The Mercer Pension Health Index stood at 94% on March 31, down from 95% at the start of the year.
The small decline in the funded status masks a quarter of significant volatility in the key variables that affect the funded status of pension plans. Long-term interest rates fell 50 basis points in the quarter, pushing pension liabilities higher.
Read: Lump of coal for pension plan sponsors
However, pension assets grew almost as much as pension liabilities due to strong equity returns, the positive impact of falling interest rates on bond portfolios and the magnifying effect of the declining Canadian dollar on the value of foreign asset holdings.
“Many pension plans remain more exposed to interest rate movements and equity market performance than they would like to be. However, plan sponsors have been reluctant to reduce their exposure to these factors at a time when interest rates are testing historical lows,” says Manuel Monteiro, partner in Mercer’s Financial Strategy Group.
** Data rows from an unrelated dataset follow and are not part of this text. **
# 2-polyprenylphenol 6-hydroxylase activity

Organism: Escherichia coli K-12
Source: Gene Ontology annotations
Aspect: molecular function
Evidence codes: IBA biological aspect of ancestor; IEA electronic annotation; IMP mutant phenotype

Catalysis of the reaction: a 2-(all-trans-polyprenyl)phenol + NADPH + O2 + H+ = a 3-(all-trans-polyprenyl)benzene-1,2-diol + NADP+ + H2O.

Genes annotated directly (1):
- ubiI (2-octaprenylphenol 6-hydroxylase): enables, IMP PMID:23709220; IEA; IBA

Identifier: GO:0019168
Parent terms: is a oxidoreductase activity, acting on paired donors, with incorporation or reduction of molecular oxygen, NAD(P)H as one donor, and incorporation of one atom of oxygen
# DDD100097

Organism: Homo sapiens
Source: Probes & Drugs

Targets (3):
- NMT1 (N-myristoyltransferase 1): biochemical pActivity 9.24
- KCNH2 (potassium voltage-gated channel subfamily H member 2): biochemical pActivity 6.22
- TB10.61.2550: biochemical pActivity 8.7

“Nevertheless, there is increasing awareness of the importance of establishing a risk management strategy in advance, which would allow plan sponsors to act quickly when opportunities present themselves again.”
A new mortality table that recognizes increased longevity is expected to be adopted for purposes of determining lump sum values paid from a pension plan in August 2015. This change will decrease the solvency position of pension plans by about 2% on average.